# [Task details]
Look below for the line that contains "- FOXD1 (forkhead box D1)", then copy it and each following line exactly, through and including the line that contains "ADPRS interacts with PGM1".

# [Data excerpts]
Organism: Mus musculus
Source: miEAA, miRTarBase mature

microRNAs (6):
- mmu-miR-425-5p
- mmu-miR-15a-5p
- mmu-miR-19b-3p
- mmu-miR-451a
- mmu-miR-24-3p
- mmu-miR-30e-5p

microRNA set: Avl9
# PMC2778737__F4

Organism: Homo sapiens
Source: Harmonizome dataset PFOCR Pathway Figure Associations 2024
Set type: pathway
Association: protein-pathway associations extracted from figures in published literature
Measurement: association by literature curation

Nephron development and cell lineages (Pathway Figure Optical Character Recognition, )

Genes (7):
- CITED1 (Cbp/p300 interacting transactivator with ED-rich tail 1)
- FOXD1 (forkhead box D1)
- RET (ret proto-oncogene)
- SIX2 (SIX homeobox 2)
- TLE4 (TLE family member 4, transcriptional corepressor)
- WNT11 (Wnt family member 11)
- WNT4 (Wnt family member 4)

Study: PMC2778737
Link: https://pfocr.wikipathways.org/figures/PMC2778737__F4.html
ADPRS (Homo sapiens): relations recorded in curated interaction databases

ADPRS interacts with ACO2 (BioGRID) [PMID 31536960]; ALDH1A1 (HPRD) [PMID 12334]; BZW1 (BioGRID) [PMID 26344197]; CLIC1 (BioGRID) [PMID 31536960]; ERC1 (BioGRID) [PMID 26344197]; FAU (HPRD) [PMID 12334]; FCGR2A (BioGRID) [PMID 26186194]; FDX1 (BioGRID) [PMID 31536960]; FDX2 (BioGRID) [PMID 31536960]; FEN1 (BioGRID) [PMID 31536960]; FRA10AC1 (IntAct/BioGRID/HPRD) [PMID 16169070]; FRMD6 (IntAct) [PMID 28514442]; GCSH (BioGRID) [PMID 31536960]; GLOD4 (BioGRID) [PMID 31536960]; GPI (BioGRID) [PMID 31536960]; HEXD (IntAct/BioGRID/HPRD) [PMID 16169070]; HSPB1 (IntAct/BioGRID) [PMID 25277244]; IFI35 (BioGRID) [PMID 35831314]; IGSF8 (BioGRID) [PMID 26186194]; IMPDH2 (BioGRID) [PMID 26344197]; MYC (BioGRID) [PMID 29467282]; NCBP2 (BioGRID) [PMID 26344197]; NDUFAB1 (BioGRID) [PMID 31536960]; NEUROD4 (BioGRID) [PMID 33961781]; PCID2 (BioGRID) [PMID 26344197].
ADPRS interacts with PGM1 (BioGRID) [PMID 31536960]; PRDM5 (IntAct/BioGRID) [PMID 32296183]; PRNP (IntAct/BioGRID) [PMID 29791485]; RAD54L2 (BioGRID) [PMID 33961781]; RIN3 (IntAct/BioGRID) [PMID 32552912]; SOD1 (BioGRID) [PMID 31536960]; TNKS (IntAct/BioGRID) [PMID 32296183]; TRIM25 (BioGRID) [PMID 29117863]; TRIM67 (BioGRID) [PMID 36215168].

==

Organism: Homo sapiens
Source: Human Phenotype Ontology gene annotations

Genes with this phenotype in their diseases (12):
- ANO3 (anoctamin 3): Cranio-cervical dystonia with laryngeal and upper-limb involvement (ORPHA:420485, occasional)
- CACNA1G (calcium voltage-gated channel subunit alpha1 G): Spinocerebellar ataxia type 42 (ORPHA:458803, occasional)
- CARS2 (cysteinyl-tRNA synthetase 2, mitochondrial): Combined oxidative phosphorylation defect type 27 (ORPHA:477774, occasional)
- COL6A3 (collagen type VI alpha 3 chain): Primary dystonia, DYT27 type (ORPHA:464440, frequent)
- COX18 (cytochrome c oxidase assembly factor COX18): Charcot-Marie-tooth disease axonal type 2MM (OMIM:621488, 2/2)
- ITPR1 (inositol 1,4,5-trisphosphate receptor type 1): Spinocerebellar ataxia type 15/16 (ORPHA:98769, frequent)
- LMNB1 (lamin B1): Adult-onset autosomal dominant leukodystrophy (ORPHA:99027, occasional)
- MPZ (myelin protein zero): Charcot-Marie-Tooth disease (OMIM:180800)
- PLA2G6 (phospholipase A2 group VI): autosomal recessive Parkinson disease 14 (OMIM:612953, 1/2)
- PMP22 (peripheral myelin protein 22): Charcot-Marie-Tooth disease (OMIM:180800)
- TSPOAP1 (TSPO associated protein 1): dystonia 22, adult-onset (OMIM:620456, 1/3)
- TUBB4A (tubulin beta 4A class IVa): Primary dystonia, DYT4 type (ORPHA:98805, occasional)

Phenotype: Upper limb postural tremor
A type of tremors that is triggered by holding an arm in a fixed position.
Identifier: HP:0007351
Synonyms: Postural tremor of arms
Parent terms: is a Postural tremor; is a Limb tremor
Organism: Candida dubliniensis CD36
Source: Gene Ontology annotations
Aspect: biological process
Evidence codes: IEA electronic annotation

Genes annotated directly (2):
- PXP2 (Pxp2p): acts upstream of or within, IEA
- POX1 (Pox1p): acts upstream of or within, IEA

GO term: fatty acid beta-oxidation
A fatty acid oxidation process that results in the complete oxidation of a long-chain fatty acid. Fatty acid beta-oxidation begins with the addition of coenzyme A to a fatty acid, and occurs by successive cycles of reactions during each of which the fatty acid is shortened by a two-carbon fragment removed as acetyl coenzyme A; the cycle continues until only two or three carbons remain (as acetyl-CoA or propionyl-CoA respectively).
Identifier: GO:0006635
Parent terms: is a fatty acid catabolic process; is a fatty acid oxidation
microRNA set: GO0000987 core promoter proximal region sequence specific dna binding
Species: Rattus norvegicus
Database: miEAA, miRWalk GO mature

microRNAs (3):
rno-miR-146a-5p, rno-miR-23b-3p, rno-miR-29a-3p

--

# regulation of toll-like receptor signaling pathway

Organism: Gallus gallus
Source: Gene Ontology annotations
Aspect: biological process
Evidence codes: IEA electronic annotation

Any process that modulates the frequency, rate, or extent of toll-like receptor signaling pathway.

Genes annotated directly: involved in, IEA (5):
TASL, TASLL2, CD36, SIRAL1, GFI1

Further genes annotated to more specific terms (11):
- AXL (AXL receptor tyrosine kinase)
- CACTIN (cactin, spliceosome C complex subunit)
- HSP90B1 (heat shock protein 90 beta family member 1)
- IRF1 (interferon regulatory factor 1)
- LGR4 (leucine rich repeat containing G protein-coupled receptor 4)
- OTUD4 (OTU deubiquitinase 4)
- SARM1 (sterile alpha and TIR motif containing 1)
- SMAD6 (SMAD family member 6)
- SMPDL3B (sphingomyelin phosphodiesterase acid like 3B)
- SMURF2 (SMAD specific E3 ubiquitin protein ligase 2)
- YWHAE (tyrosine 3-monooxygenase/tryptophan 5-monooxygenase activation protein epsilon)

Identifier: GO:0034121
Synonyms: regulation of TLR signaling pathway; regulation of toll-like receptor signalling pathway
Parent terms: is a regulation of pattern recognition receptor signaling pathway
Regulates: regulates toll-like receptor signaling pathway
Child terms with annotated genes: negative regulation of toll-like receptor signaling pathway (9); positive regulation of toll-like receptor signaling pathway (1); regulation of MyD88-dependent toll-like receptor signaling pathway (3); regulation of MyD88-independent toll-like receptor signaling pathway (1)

# [Task result]
- FOXD1 (forkhead box D1)
- RET (ret proto-oncogene)
- SIX2 (SIX homeobox 2)
- TLE4 (TLE family member 4, transcriptional corepressor)
- WNT11 (Wnt family member 11)
- WNT4 (Wnt family member 4)

Study: PMC2778737
Link: https://pfocr.wikipathways.org/figures/PMC2778737__F4.html
ADPRS (Homo sapiens): relations recorded in curated interaction databases

ADPRS interacts with ACO2 (BioGRID) [PMID 31536960]; ALDH1A1 (HPRD) [PMID 12334]; BZW1 (BioGRID) [PMID 26344197]; CLIC1 (BioGRID) [PMID 31536960]; ERC1 (BioGRID) [PMID 26344197]; FAU (HPRD) [PMID 12334]; FCGR2A (BioGRID) [PMID 26186194]; FDX1 (BioGRID) [PMID 31536960]; FDX2 (BioGRID) [PMID 31536960]; FEN1 (BioGRID) [PMID 31536960]; FRA10AC1 (IntAct/BioGRID/HPRD) [PMID 16169070]; FRMD6 (IntAct) [PMID 28514442]; GCSH (BioGRID) [PMID 31536960]; GLOD4 (BioGRID) [PMID 31536960]; GPI (BioGRID) [PMID 31536960]; HEXD (IntAct/BioGRID/HPRD) [PMID 16169070]; HSPB1 (IntAct/BioGRID) [PMID 25277244]; IFI35 (BioGRID) [PMID 35831314]; IGSF8 (BioGRID) [PMID 26186194]; IMPDH2 (BioGRID) [PMID 26344197]; MYC (BioGRID) [PMID 29467282]; NCBP2 (BioGRID) [PMID 26344197]; NDUFAB1 (BioGRID) [PMID 31536960]; NEUROD4 (BioGRID) [PMID 33961781]; PCID2 (BioGRID) [PMID 26344197].
ADPRS interacts with PGM1 (BioGRID) [PMID 31536960]; PRDM5 (IntAct/BioGRID) [PMID 32296183]; PRNP (IntAct/BioGRID) [PMID 29791485]; RAD54L2 (BioGRID) [PMID 33961781]; RIN3 (IntAct/BioGRID) [PMID 32552912]; SOD1 (BioGRID) [PMID 31536960]; TNKS (IntAct/BioGRID) [PMID 32296183]; TRIM25 (BioGRID) [PMID 29117863]; TRIM67 (BioGRID) [PMID 36215168].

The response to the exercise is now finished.